Defendants may argue for the first time on appeal that the FCRA preempts the NYFCRA, as this is a question of statutory interpretation (see Matter of Richardson v. Fiedler Roofing, 67 N.Y.2d 246, 250, 502 N.Y.S.2d 125, 493 N.E.2d 228  ). However, on the merits, the argument is unavailing. The FCRA does not prevent states from giving consumers more protection than the federal statute affords (see Credit Data of Arizona, Inc. v. State of Arizona, 602 F.2d 195, 198 [9th Cir.1979]; see also Davenport v. Farmers Ins. Group, 378 F.3d 839, 842–843 [8th Cir.2004] ).
The fourth through sixth causes of action allege violations of GBL 380–b(b). These causes of action asserted by plaintiff Aldrich should not have been dismissed on the ground that Aldrich is a Texan. Unlike GBL 349(a), GBL 380–b(b) is not, by its terms, restricted to this State (see Goshen v. Mutual Life Ins. Co. of N.Y., 98 N.Y.2d 314, 746 N.Y.S.2d 858, 774 N.E.2d 1190  ). Thus, it applies to NLS, a New York business that requested consumer credit reports (CCRs) on non-New Yorkers (see Aghaeepour v. Northern Leasing Sys., Inc., 2015 WL 7758894, *12–13, 2015 U.S. Dist LEXIS 161018, *36-38 [S.D. N.Y., Dec. 1, 2015, 14 CV 5449(NSR) ], corrected on other grounds 2016 WL 828130, 2016 U.S. Dist LEXIS 23851 [S.D. N.Y., Feb. 25, 2016] ).
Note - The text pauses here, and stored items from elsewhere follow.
Reactions with no subsystem in an organism or community that the file does not name (part 1 of 4)
Subsystem of bin_027 (David-Lee86/min-com-choc), a genome-scale metabolic model of an organism or community that the file does not name. It holds 693 reactions and 656 genes.

- pyridoxine 5'-phosphate + H2O → pyridoxine + phosphate in the cytosol. pyridoxal phosphatase, encoded by bin_027_contig26_162769_163587_-.
- pyridoxal 5'-phosphate + H2O → pyridoxal + phosphate in the cytosol. pyridoxal phosphatase, encoded by bin_027_contig26_162769_163587_-.
- S-adenosyl-L-methionine + a cytidine 32 in tRNA → a 2'-O-methylcytidine32 in tRNA + S-adenosyl-L-homocysteine + H+ in the cytosol. S-adenosyl-L-methionine:tRNA (cytidine32/uridine32-2'-O)-methyltransferase, encoded by bin_027_contig43_54314_55054_-.
- S-adenosyl-L-homocysteine + H2O ⇌ S-ribosyl-L-homocysteine + adenine in the cytosol. S-Adenosyl-L-homocysteine homocysteinylribohydrolase, encoded by bin_027_contig14_49268_49969_+.
- adenine + 2 hydroxyl radical → isoguanine + H2O in the cytosol. RXN-15139, no gene assigned.
- pyridoxamine 5'-phosphate + H2O → pyridoxamine + phosphate in the cytosol. pyridoxal phosphatase, encoded by bin_027_contig26_162769_163587_-.
- hydantoin + H2O ⇌ N-carbamoylglycine + H+ in the cytosol. RXN-11217, encoded by (bin_027_contig15_65989_66393_+) or (bin_027_contig15_64977_66050_+).
- S-adenosyl-L-methionine + a uridine32 in tRNA → a 2'-O-methyluridine32 in tRNA + S-adenosyl-L-homocysteine + H+ in the cytosol. S-adenosyl-L-methionine:tRNA (cytidine32/uridine32-2'-O)-methyltransferase, encoded by bin_027_contig43_54314_55054_-.
- a peptidoglycan + H2O → a peptidoglycan with N-acetylmuramoyl-pentapeptide at the reducing end + a peptidoglycan with N-acetyl-β-D-glucosamine at the non-reducing end in the cytosol. 1,4-N-acetylmuramidase, encoded by (bin_027_contig31_1826_2059_-) or (bin_027_contig20_150912_151157_+).
- 5-(methylsulfanyl)-2,3-dioxopentyl 1-phosphate + H2O → H+ + 1,2-dihydroxy-5-(methylsulfanyl)pent-1-en-3-one + phosphate in the cytosol. 5-(Methylthio)-2,3-dioxopentyl-phosphate phosphohydrolase, encoded by (bin_027_contig12_30946_31629_+) or (bin_027_contig40_35927_36610_-).
- 2,2-dichloroacetate + H2O → glyoxylate + 2 chloride + 2 H+ in the cytosol. RXN-19609, encoded by (bin_027_contig15_55919_56551_+) or (bin_027_contig28_32027_32920_-) or (bin_027_contig35_17010_17612_+).
- (S)-ureidoglycine + glyoxylate ⇌ N-carbamoyl-2-oxoglycine + glycine in the cytosol. RXN-11141, encoded by (bin_027_contig40_40900_42144_-) or (bin_027_contig12_25406_26650_+).
- D-ribose + glycine → norfuraneol + 2 H2O + glycine in the cytosol. RXN-18819, no gene assigned.
- norfuraneol + acetaldehyde → (2E)-2-ethylidene-4-hydroxy-5-methyl-3(2H)-furanone + H2O in the cytosol. RXN-9560, no gene assigned.
- norfuraneol + formaldehyde → 4-hydroxy-5-methyl-2-methylene-3(2H)-furanone + H2O in the cytosol. RXN-9559, no gene assigned.
- norfuraneol + 1-butanal → (2E)-2-butylidene-4-hydroxy-5-methyl-3(2H)-furanone + H2O in the cytosol. RXN-9562, no gene assigned.
- glycine + γ-L-glutamyl-(S)-2-aminobutanoate + ATP → ophthalmate + ADP + phosphate + H+ in the cytosol. RXN-20401, encoded by bin_027_contig44_40622_41569_-.
- glycine + γ-L-glutamyl-D-alanine + ATP → norophthalmate + ADP + phosphate + H+ in the cytosol. RXN-20407, encoded by bin_027_contig44_40622_41569_-.
- L-allo-threonine ⇌ glycine + acetaldehyde in the cytosol. L-Allothreonine acetaldehyde-lyase, encoded by (bin_027_contig9_2422_2820_-) or (bin_027_contig26_219094_219390_-) or (bin_027_contig9_1778_2491_-) or (bin_027_contig26_218343_219035_-).
- L-threo-3-phenylserine ⇌ glycine + benzaldehyde in the cytosol. phenylserine aldolase, encoded by (bin_027_contig26_219094_219390_-) or (bin_027_contig26_218343_219035_-).
- 4-hydroxy-L-threonine ⇌ glycine + glycolaldehyde in the cytosol. 4-hydroxy-L-threonine aldolase, encoded by (bin_027_contig9_2422_2820_-) or (bin_027_contig26_219094_219390_-) or (bin_027_contig9_1778_2491_-) or (bin_027_contig26_218343_219035_-).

An issue of fact precludes summary dismissal of the fourth through sixth causes of action asserted by plaintiff Salas, another Texan, on the ground that Salas's CCR was requested by a non-New York business. Defendants submitted an affidavit by NLS's Lina Kravic saying that nonparty MBF Leasing, LLC (MBF), an Illinois entity, accessed Salas's CCR. However, Salas submitted an affidavit saying that NLS had accessed her CCR. We do not find that Kravic's affidavit contradicts her deposition. Plaintiffs improperly raise the best evidence rule for the first time on appeal (see generally DeBenedictis v. Malta, 140 A.D.3d 438, 33 N.Y.S.3d 232 [1st Dept. 2016] ).
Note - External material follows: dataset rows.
DG(24:1(15Z)/18:1(11Z)/0:0) + α-Linolenoyl-CoA => TG(24:1(15Z)/18:1(11Z)/18:3(9Z,12Z,15Z)) + Coenzyme A
DG(24:1(15Z)/18:1(11Z)/0:0) + Stearidonoyl-CoA => TG(24:1(15Z)/18:1(11Z)/18:4(6Z,9Z,12Z,15Z)) + Coenzyme A
DG(24:1(15Z)/18:1(11Z)/0:0) + Eicosatetraenoyl-CoA => TG(24:1(15Z)/18:1(11Z)/20:4(8Z,11Z,14Z,17Z)) + Coenzyme A
DG(24:1(15Z)/18:1(11Z)/0:0) + Eicosapentaenoyl-CoA => TG(24:1(15Z)/18:1(11Z)/20:5(5Z,8Z,11Z,14Z,17Z)) + Coenzyme A
DG(24:1(15Z)/18:1(11Z)/0:0) + Clupanodonoyl-CoA => TG(24:1(15Z)/18:1(11Z)/22:5(7Z,10Z,13Z,16Z,19Z)) + Coenzyme A
DG(24:1(15Z)/18:1(11Z)/0:0) + Docosahexaenoyl-CoA => TG(24:1(15Z)/18:1(11Z)/22:6(4Z,7Z,10Z,13Z,16Z,19Z)) + Coenzyme A
DG(24:1(15Z)/18:1(9Z)/0:0) + Nervonoyl-CoA => TG(24:1(15Z)/18:1(9Z)/24:1(15Z)) + Coenzyme A
DG(24:1(15Z)/18:1(9Z)/0:0) + Linoleoyl-CoA => TG(24:1(15Z)/18:1(9Z)/18:2(9Z,12Z)) + Coenzyme A
DG(24:1(15Z)/18:1(9Z)/0:0) + γ-Linolenoyl-CoA => TG(24:1(15Z)/18:1(9Z)/18:3(6Z,9Z,12Z)) + Coenzyme A
DG(24:1(15Z)/18:1(9Z)/0:0) + Arachidonyl-CoA => TG(24:1(15Z)/18:1(9Z)/20:4(5Z,8Z,11Z,14Z)) + Coenzyme A
DG(24:1(15Z)/18:1(9Z)/0:0) + Docosadienoyl-CoA => TG(24:1(15Z)/18:1(9Z)/22:2(13Z,16Z)) + Coenzyme A
DG(24:1(15Z)/18:1(9Z)/0:0) + Adrenoyl-CoA => TG(24:1(15Z)/18:1(9Z)/22:4(7Z,10Z,13Z,16Z)) + Coenzyme A
DG(24:1(15Z)/18:1(9Z)/0:0) + Osbondoyl-CoA => TG(24:1(15Z)/18:1(9Z)/22:5(4Z,7Z,10Z,13Z,16Z)) + Coenzyme A
DG(24:1(15Z)/18:1(9Z)/0:0) + α-Linolenoyl-CoA => TG(24:1(15Z)/18:1(9Z)/18:3(9Z,12Z,15Z)) + Coenzyme A
DG(24:1(15Z)/18:1(9Z)/0:0) + Stearidonoyl-CoA => TG(24:1(15Z)/18:1(9Z)/18:4(6Z,9Z,12Z,15Z)) + Coenzyme A
DG(24:1(15Z)/18:1(9Z)/0:0) + Eicosatetraenoyl-CoA => TG(24:1(15Z)/18:1(9Z)/20:4(8Z,11Z,14Z,17Z)) + Coenzyme A
DG(24:1(15Z)/18:1(9Z)/0:0) + Eicosapentaenoyl-CoA => TG(24:1(15Z)/18:1(9Z)/20:5(5Z,8Z,11Z,14Z,17Z)) + Coenzyme A
DG(24:1(15Z)/18:1(9Z)/0:0) + Clupanodonoyl-CoA => TG(24:1(15Z)/18:1(9Z)/22:5(7Z,10Z,13Z,16Z,19Z)) + Coenzyme A
DG(24:1(15Z)/18:1(9Z)/0:0) + Docosahexaenoyl-CoA => TG(24:1(15Z)/18:1(9Z)/22:6(4Z,7Z,10Z,13Z,16Z,19Z)) + Coenzyme A
DG(24:1(15Z)/20:1(11Z)/0:0) + Nervonoyl-CoA => TG(24:1(15Z)/20:1(11Z)/24:1(15Z)) + Coenzyme A
DG(24:1(15Z)/20:1(11Z)/0:0) + Linoleoyl-CoA => TG(24:1(15Z)/20:1(11Z)/18:2(9Z,12Z)) + Coenzyme A
DG(24:1(15Z)/20:1(11Z)/0:0) + γ-Linolenoyl-CoA => TG(24:1(15Z)/20:1(11Z)/18:3(6Z,9Z,12Z)) + Coenzyme A
DG(24:1(15Z)/20:1(11Z)/0:0) + Arachidonyl-CoA => TG(24:1(15Z)/20:1(11Z)/20:4(5Z,8Z,11Z,14Z)) + Coenzyme A
DG(24:1(15Z)/20:1(11Z)/0:0) + Docosadienoyl-CoA => TG(24:1(15Z)/20:1(11Z)/22:2(13Z,16Z)) + Coenzyme A
DG(24:1(15Z)/20:1(11Z)/0:0) + Adrenoyl-CoA => TG(24:1(15Z)/20:1(11Z)/22:4(7Z,10Z,13Z,16Z)) + Coenzyme A
DG(24:1(15Z)/20:1(11Z)/0:0) + Osbondoyl-CoA => TG(24:1(15Z)/20:1(11Z)/22:5(4Z,7Z,10Z,13Z,16Z)) + Coenzyme A
DG(24:1(15Z)/20:1(11Z)/0:0) + α-Linolenoyl-CoA => TG(24:1(15Z)/20:1(11Z)/18:3(9Z,12Z,15Z)) + Coenzyme A
DG(24:1(15Z)/20:1(11Z)/0:0) + Stearidonoyl-CoA => TG(24:1(15Z)/20:1(11Z)/18:4(6Z,9Z,12Z,15Z)) + Coenzyme A
DG(24:1(15Z)/20:1(11Z)/0:0) + Eicosatetraenoyl-CoA => TG(24:1(15Z)/20:1(11Z)/20:4(8Z,11Z,14Z,17Z)) + Coenzyme A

Plaintiffs argue that defendants lacked a permissible purpose for pulling Arnold's CCRs. This argument has merit insofar as an issue of fact exists whether Arnold's signature on his personal guaranty was forged (see Northern Leasing Sys., Inc. v. Kollars, 56 Misc.3d 131[A], 2017 WL 2872395 [App. Term, 1st Dept. 2017] ). At his deposition, Arnold testified that he signed only the “Lease Acceptance” box (i.e., signed the lease on behalf of his business), not the “Personal Guaranty” box. The boxes were on separate pages of the lease. By contrast, Salas, to whom this argument also applies if NLS pulled her CCR, testified that she signed only a one-page document; this testimony raises no inference that Salas's signature on the guaranty was forged. Plaintiffs' remaining contentions as to lack of a permissible purpose are unavailing. It is permissible for a person to run a credit search on the guarantor of a debt (see e.g. Edge v. Professional Claims Bur., Inc., 64 F.Supp.2d 115, 118 [E.D. N.Y.1999], affd 234 F.3d 1261 [2d Cir.2000] ).
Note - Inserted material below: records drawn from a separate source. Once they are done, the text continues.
5-Carboxyamino-1-(5-phospho-D-ribosyl)imidazole <=> 1-(5-Phospho-D-ribosyl)-5-amino-4-imidazolecarboxylate (R07405, EC 5.4.99.18). Catalysed by 5-(carboxyamino)imidazole ribonucleotide mutase: SHALO_2041.
1-(5-Phospho-D-ribosyl)-5-amino-4-imidazolecarboxylate <=> 1-(5'-Phosphoribosyl)-5-amino-4-(N-succinocarboxamide)-imidazole. ATP + 1-(5-Phospho-D-ribosyl)-5-amino-4-imidazolecarboxylate + L-Aspartate <=> ADP + Orthophosphate + 1-(5'-Phosphoribosyl)-5-amino-4-(N-succinocarboxamide)-imidazole (R04591, EC 6.3.2.6). Catalysed by phosphoribosylaminoimidazole-succinocarboxamide synthase: SHALO_1762.
1-(5'-Phosphoribosyl)-5-amino-4-(N-succinocarboxamide)-imidazole <=> 1-(5'-Phosphoribosyl)-5-amino-4-imidazolecarboxamide. 1-(5'-Phosphoribosyl)-5-amino-4-(N-succinocarboxamide)-imidazole <=> Fumarate + 1-(5'-Phosphoribosyl)-5-amino-4-imidazolecarboxamide (R04559, EC 4.3.2.2). Catalysed by adenylosuccinate lyase: SHALO_0099.
1-(5'-Phosphoribosyl)-5-amino-4-imidazolecarboxamide <=> 1-(5'-Phosphoribosyl)-5-formamido-4-imidazolecarboxamide. 10-Formyltetrahydrofolate + 1-(5'-Phosphoribosyl)-5-amino-4-imidazolecarboxamide <=> Tetrahydrofolate + 1-(5'-Phosphoribosyl)-5-formamido-4-imidazolecarboxamide (R04560, EC 2.1.2.3). Catalysed by phosphoribosylaminoimidazolecarboxamide formyltransferase / IMP cyclohydrolase: SHALO_1805.
5'-Phosphoribosylglycinamide <=> 5'-Phosphoribosyl-N-formylglycinamide. Formate + ATP + 5'-Phosphoribosylglycinamide <=> ADP + Orthophosphate + 5'-Phosphoribosyl-N-formylglycinamide (R06974, EC 6.3.1.21). Catalysed by phosphoribosylglycinamide formyltransferase 2: SHALO_2311.
2-Octaprenyl-6-methoxy-1,4-benzoquinone <=> 2-Octaprenyl-3-methyl-6-methoxy-1,4-benzoquinone. 2-Octaprenyl-6-methoxy-1,4-benzoquinone + S-Adenosyl-L-methionine <=> 2-Octaprenyl-3-methyl-6-methoxy-1,4-benzoquinone + S-Adenosyl-L-homocysteine (R04990). Catalysed by demethylmenaquinone methyltransferase / 2-methoxy-6-polyprenyl-1,4-benzoquinol methylase: SHALO_0322.
dTDP-6-deoxy-beta-L-talose <=> dTDP-L-rhamnose (R10279, EC 5.1.3.25). Catalysed by dTDP-L-rhamnose 4-epimerase: SHALO_2214.
UDP-glucose <=> D-Glucose 1-phosphate. UTP + D-Glucose 1-phosphate <=> Diphosphate + UDP-glucose (R00289, EC 2.7.7.9). Catalysed by UTP--glucose-1-phosphate uridylyltransferase: SHALO_0088.

Other genes on the map:
SHALO_0273: phosphate acyltransferase [K03621; EC 2.3.1.274]
SHALO_1964: putative N-carbamoylputrescine amidase [K12251; EC 3.5.1.53]

Modules complete in this genome:
Valine/isoleucine biosynthesis, pyruvate => valine / 2-oxobutanoate => isoleucine (M00019)
Cysteine biosynthesis, serine => cysteine (M00021)
Shikimate pathway, phosphoenolpyruvate + erythrose-4P => chorismate (M00022)
Tryptophan biosynthesis, chorismate => tryptophan (M00023)
Histidine biosynthesis, PRPP => histidine (M00026)
Pantothenate biosynthesis, valine/L-aspartate => pantothenate (M00119)
Threonine biosynthesis, aspartate => homoserine => threonine (M00018)
Heme biosynthesis, plants and bacteria, glutamate => heme (M00121)
Leucine biosynthesis, 2-oxoisovalerate => 2-oxoisocaproate (M00432)
Siroheme biosynthesis, glutamyl-tRNA => siroheme (M00846)
dTDP-L-Rha biosynthesis, Glc-1P => dTDP-L-Rha (M00793)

In view of the foregoing, as the first cause of action alleges that NLS violated the FCRA by accessing plaintiffs' CCRs without a permissible purpose and the sixth cause of action alleges that NLS negligently violated the NYFRCA by obtaining plaintiffs' CCRs without a permissible purpose and without providing the required notice, Arnold's first and sixth causes of action should not have been dismissed. However, Salas's first cause of action and sixth cause of action to the extent it alleges impermissible purpose were correctly dismissed.
Defendants argue that plaintiffs' claim that they negligently violated GBL 380–b(b) by obtaining plaintiffs' CCRs without giving advance written notice (the fifth cause of action) fails because plaintiffs did not show that they sustained actual damages as a result of the violation, as required by GBL 380–m. This argument also applies to the sixth cause of action, which alleges a negligent violation of GBL 380–b(a) and (b), and, because 15 USC § 1681o imposes a similar requirement for negligent violation of the FCRA, to the first cause of action. However, the record on appeal, which does not include the expert reports mentioned by the motion court and plaintiffs, is insufficient to permit review of defendants' argument. Further, we are loath to consider the argument because defendants did not cross-appeal from the parts of the order adverse to them. The insufficiency of the record also precludes summary judgment in plaintiffs' favor on the fifth cause of action.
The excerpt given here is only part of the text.